One subsystem of EMBL GEMs Bradyrhizobium erythrophlei MT12, a genome-scale metabolic model of Bradyrhizobium erythrophlei MT12: 134 reactions and 124 genes.
The model file names no subsystems; reactions are grouped by the subsystem or pathway that their identifiers have in BiGG, VMH, KEGG or MetaCyc.

1. 4-amino-4-deoxychorismate synthase, EC 2.6.1.85
   Chorismate + L-Glutamine → 4-amino-4-deoxychorismate + L-Glutamate  (cytosol)

2. 4-aminobenzoate synthase, EC 4.1.3.38
   4-amino-4-deoxychorismate → 4-Aminobenzoate + H+ + Pyruvate  (cytosol)
   Genes: WP_092113441.1

3. Dihydropteroate synthase, EC 2.5.1.15
   4-Aminobenzoate + 6-hydroxymethyl-dihydropterin pyrophosphate → Dihydropteroate + Diphosphate  (cytosol)
   Genes: WP_092127032.1

4. Dihydrofolate synthase, EC 6.3.2.17
   ATP + Dihydropteroate + L-Glutamate → ADP + 7,8-Dihydrofolate + H+ + Phosphate  (cytosol)
   Genes: WP_092120773.1 or WP_092127032.1

5. Dihydrofolate reductase, EC 1.5.1.3
   7,8-Dihydrofolate + H+ + NADPH ⇌ NADP+ + 5,6,7,8-Tetrahydrofolate  (cytosol)
   Genes: WP_092115853.1

6. 1-deoxy-D-xylulose 5-phosphate synthase, EC 2.2.1.7
   Glyceraldehyde 3-phosphate + H+ + Pyruvate → CO2 + 1-deoxy-D-xylulose 5-phosphate  (cytosol)

7. 1-deoxy-D-xylulose reductoisomerase, EC 1.1.1.267
   1-deoxy-D-xylulose 5-phosphate + H+ + NADPH → 2-C-methyl-D-erythritol 4-phosphate + NADP+  (cytosol)
   Genes: WP_092125648.1

8. 2-C-methyl-D-erythritol 4-phosphate cytidylyltransferase, EC 2.7.7.60
   2-C-methyl-D-erythritol 4-phosphate + CTP + H+ → 4-(cytidine 5'-diphospho)-2-C-methyl-D-erythritol + Diphosphate  (cytosol)

9. 4-(cytidine 5'-diphospho)-2-C-methyl-D-erythritol kinase, EC 2.7.1.148
   4-(cytidine 5'-diphospho)-2-C-methyl-D-erythritol + ATP → 2-phospho-4-(cytidine 5'-diphospho)-2-C-methyl-D-erythritol + ADP + H+  (cytosol)
   Genes: WP_092124579.1

10. 2-C-methyl-D-erythritol 2,4-cyclodiphosphate synthase, EC 4.6.1.12
   2-phospho-4-(cytidine 5'-diphospho)-2-C-methyl-D-erythritol → 2-C-methyl-D-erythritol 2,4-cyclodiphosphate + CMP  (cytosol)
   Genes: WP_092114490.1

11. 2C-methyl-D-erythritol 2,4 cyclodiphosphate dehydratase
   2-C-methyl-D-erythritol 2,4-cyclodiphosphate + NADH → 1-hydroxy-2-methyl-2-(E)-butenyl 4-diphosphate + H2O + NAD+  (cytosol)
   Genes: WP_092120273.1 or WP_092125106.1

12. 1-hydroxy-2-methyl-2-(E)-butenyl 4-diphosphate reductase (dmpp), EC 1.17.1.2
   H+ + 1-hydroxy-2-methyl-2-(E)-butenyl 4-diphosphate + NADH → Dimethylallyl diphosphate + H2O + NAD+  (cytosol)
   Genes: WP_050404279.1 or WP_092125121.1

13. Dimethylallyltranstransferase, EC 2.5.1.1
   Dimethylallyl diphosphate + Isopentenyl diphosphate → Geranyl diphosphate + Diphosphate  (cytosol)
   Genes: WP_092120239.1 or WP_092125951.1

14. Geranyltranstransferase, EC 2.5.1.10
   Geranyl diphosphate + Isopentenyl diphosphate → Farnesyl diphosphate + Diphosphate  (cytosol)
   Genes: WP_092120239.1 or WP_092125113.1 or WP_092125951.1

15. Heme O synthase, EC 2.5.1.-
   Farnesyl diphosphate + H2O + Protoheme → Heme O + Diphosphate  (cytosol)
   Genes: WP_092115118.1 or WP_092118386.1

16. Octaprenyl pyrophosphate synthase, EC 2.5.1.90
   Farnesyl diphosphate + 5 Isopentenyl diphosphate → All-trans-Octaprenyl diphosphate + 5 Diphosphate  (cytosol)
   Genes: WP_092125951.1

17. 1,4-dihydroxy-2-naphthoate octaprenyltransferase
   1,4-Dihydroxy-2-naphthoate + All-trans-Octaprenyl diphosphate → 2-Demethylmenaquinone 8 + CO2 + H+ + Diphosphate  (cytosol)

18. S-adenosylmethione:2-demethylmenaquinone methyltransferase
   2-Demethylmenaquinone 8 + S-Adenosyl-L-methionine → S-Adenosyl-L-homocysteine + H+ + Menaquinone 8  (cytosol)
   Genes: WP_092120744.1 or WP_092124368.1 or WP_092124429.1

19. L-aspartate oxidase
   L-Aspartate + Menaquinone 8 → H+ + Iminoaspartate + Menaquinol 8  (cytosol)
   Genes: WP_092114700.1

20. Quinolinate synthase, EC 2.5.1.72
   Dihydroxyacetone phosphate + Iminoaspartate → 2 H2O + Phosphate + Quinolinate  (cytosol)
   Genes: WP_092114699.1

21. Nicotinate-nucleotide diphosphorylase (carboxylating), EC 2.4.2.19
   2 H+ + 5-Phospho-alpha-D-ribose 1-diphosphate + Quinolinate → CO2 + Nicotinate D-ribonucleotide + Diphosphate  (cytosol)
   Genes: WP_092114701.1

22. Undecaprenyl diphosphate synthase, EC 2.5.1, 2.5.1.31, 2.5.1.
   Farnesyl diphosphate + 8 Isopentenyl diphosphate → 8 Diphosphate + Undecaprenyl diphosphate  (cytosol)
   Genes: WP_092114610.1 or WP_092120498.1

- - -

● What is expected: Where does "Dihydrofolate" occur in the data? Copy each line that has it.

● Answer section:
4. Dihydrofolate synthase, EC 6.3.2.17
   ATP + Dihydropteroate + L-Glutamate → ADP + 7,8-Dihydrofolate + H+ + Phosphate  (cytosol)
5. Dihydrofolate reductase, EC 1.5.1.3
   7,8-Dihydrofolate + H+ + NADPH ⇌ NADP+ + 5,6,7,8-Tetrahydrofolate  (cytosol)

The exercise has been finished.